So, lately I've been learning the Ruby programming language. As a complete beginner it's important to learn and apply the foundational concepts in order to succeed at programming. Therefore, I've been completing all of my module assignments in order to be best prepared for success as a full stack developer. Today, I was working on the "Character Types" assignment where I was tasked with writing a program that takes a randomly sampled string and outputs the total number of letters, spaces, and digits in the given string.
strings = [
"here 12 plus 25",
"puzzle number 04 ",
" "
]
string = strings.sample
pp string
I used regular expressions (regexp), the .scan method, and the .length method to make that possible.

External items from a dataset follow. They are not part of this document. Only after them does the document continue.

Pentose phosphate pathway in Algoriphagus boritolerans DSM 17298 = JCM 18970

Class: Carbohydrate degradation. Proteins placed by automatic annotation (unreviewed entries).

Sub-pathway: D-glyceraldehyde 3-phosphate and beta-D-fructose 6-phosphate from D-ribose 5-phosphate and D-xylulose 5-phosphate (non-oxidative stage)
Step 2 of 3: transaldolase (EC 2.2.1.2). Genes: tal (SAMN03080598_02177, A0A1H5WNI8)
  D-sedoheptulose 7-phosphate + D-glyceraldehyde 3-phosphate = D-erythrose 4-phosphate + beta-D-fructose 6-phosphate [RHEA:17053]

Sub-pathway: D-ribulose 5-phosphate from D-glucose 6-phosphate (oxidative stage)
Step 1 of 3: glucose-6-phosphate dehydrogenase (NADP(+)) (EC 1.1.1.49); glucose-6-phosphate dehydrogenase [NAD(P)(+)] (EC 1.1.1.363). Genes: zwf (SAMN03080598_02791, A0A1H5Y2N1)
  D-glucose 6-phosphate + NADP(+) = 6-phospho-D-glucono-1,5-lactone + NADPH + H(+) [RHEA:15841]
Step 2 of 3: 6-phosphogluconolactonase (EC 3.1.1.31). Genes: pgl (SAMN03080598_02790, A0A1H5Y2D8)
  6-phospho-D-glucono-1,5-lactone + H2O = 6-phospho-D-gluconate + H(+) [RHEA:12556]
Step 3 of 3: phosphogluconate dehydrogenase (NADP(+)-dependent, decarboxylating) (EC 1.1.1.44). Genes: SAMN03080598_01437 (A0A1H5UW87)
  6-phospho-D-gluconate + NADP(+) = D-ribulose 5-phosphate + CO2 + NADPH [RHEA:10116]
Pentose phosphate pathway in Tianweitania sediminis

Class: Carbohydrate degradation. Proteins placed by automatic annotation (unreviewed entries).

Sub-pathway: D-ribose 5-phosphate from D-ribulose 5-phosphate (non-oxidative stage)
Step 1 of 1: ribose-5-phosphate isomerase (EC 5.3.1.6). Genes: rpiA (J5Y06_13860, A0A8J7R3C7)
  aldehydo-D-ribose 5-phosphate = D-ribulose 5-phosphate [RHEA:14657]

Sub-pathway: D-glyceraldehyde 3-phosphate and beta-D-fructose 6-phosphate from D-ribose 5-phosphate and D-xylulose 5-phosphate (non-oxidative stage)
Step 2 of 3: transaldolase (EC 2.2.1.2). Genes: fsa (J5Y06_03105, A0A8J7QYM0)
  D-sedoheptulose 7-phosphate + D-glyceraldehyde 3-phosphate = D-erythrose 4-phosphate + beta-D-fructose 6-phosphate [RHEA:17053]

Sub-pathway: D-ribulose 5-phosphate from D-glucose 6-phosphate (oxidative stage)
Step 1 of 3: glucose-6-phosphate dehydrogenase (NADP(+)) (EC 1.1.1.49); glucose-6-phosphate dehydrogenase [NAD(P)(+)] (EC 1.1.1.363). Genes: zwf (J5Y06_07820, A0A8J7RHI4)
  D-glucose 6-phosphate + NADP(+) = 6-phospho-D-glucono-1,5-lactone + NADPH + H(+) [RHEA:15841]
Step 2 of 3: 6-phosphogluconolactonase (EC 3.1.1.31). Genes: pgl (J5Y06_07815, A0A8J7R1L3)
  6-phospho-D-glucono-1,5-lactone + H2O = 6-phospho-D-gluconate + H(+) [RHEA:12556]
Step 3 of 3: phosphogluconate dehydrogenase (NADP(+)-dependent, decarboxylating) (EC 1.1.1.44). Genes: gndA (J5Y06_01900, A0A8J7UH49)
  6-phospho-D-gluconate + NADP(+) = D-ribulose 5-phosphate + CO2 + NADPH [RHEA:10116]
Pentose phosphate pathway in Pedobacter puniceus

Class: Carbohydrate degradation. Proteins placed by automatic annotation (unreviewed entries).

Sub-pathway: D-glyceraldehyde 3-phosphate and beta-D-fructose 6-phosphate from D-ribose 5-phosphate and D-xylulose 5-phosphate (non-oxidative stage)
Step 2 of 3: transaldolase (EC 2.2.1.2). Genes: fsa (GJJ64_05330, A0A7K0FKU2)
  D-sedoheptulose 7-phosphate + D-glyceraldehyde 3-phosphate = D-erythrose 4-phosphate + beta-D-fructose 6-phosphate [RHEA:17053]

Sub-pathway: D-ribulose 5-phosphate from D-glucose 6-phosphate (oxidative stage)
Step 1 of 3: glucose-6-phosphate dehydrogenase (NADP(+)) (EC 1.1.1.49); glucose-6-phosphate dehydrogenase [NAD(P)(+)] (EC 1.1.1.363). Genes: zwf (GJJ64_09855, A0A7K0FNK0)
  D-glucose 6-phosphate + NADP(+) = 6-phospho-D-glucono-1,5-lactone + NADPH + H(+) [RHEA:15841]
Step 2 of 3: 6-phosphogluconolactonase (EC 3.1.1.31). Genes: pgl (GJJ64_09850, A0A7K0FNS8)
  6-phospho-D-glucono-1,5-lactone + H2O = 6-phospho-D-gluconate + H(+) [RHEA:12556]
Step 3 of 3: phosphogluconate dehydrogenase (NADP(+)-dependent, decarboxylating) (EC 1.1.1.44). Genes: gnd (GJJ64_12760, A0A7K0FQA7)
  6-phospho-D-gluconate + NADP(+) = D-ribulose 5-phosphate + CO2 + NADPH [RHEA:10116]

Regular expressions are a sequence of characters that match a string. They are very useful for extracting information from a string or when you're using the .gsub method to replace information inside of a string.
In this example:
letter_count = string.scan(/[A-za-z]/).length
pp "Number of letters in the string is: #{letter_count}"
space_count = string.scan(/\s/).length
pp "Number of spaces in the string is: #{space_count}"
digit_count = string.scan(/\d/).length
pp "Number of digits in the string is: #{digit_count}"
I wanted to get the letter count, space count, and digit count of the randomly outputted string. So in order to do so, I used the .scan() method to iterate through the strings and regular expression arguments (/[A-za-z]/)
which matches all capital and lowercase letters, (/\s/) which matches all spaces, and (/\d/) which matches all digits.
Top comments (3)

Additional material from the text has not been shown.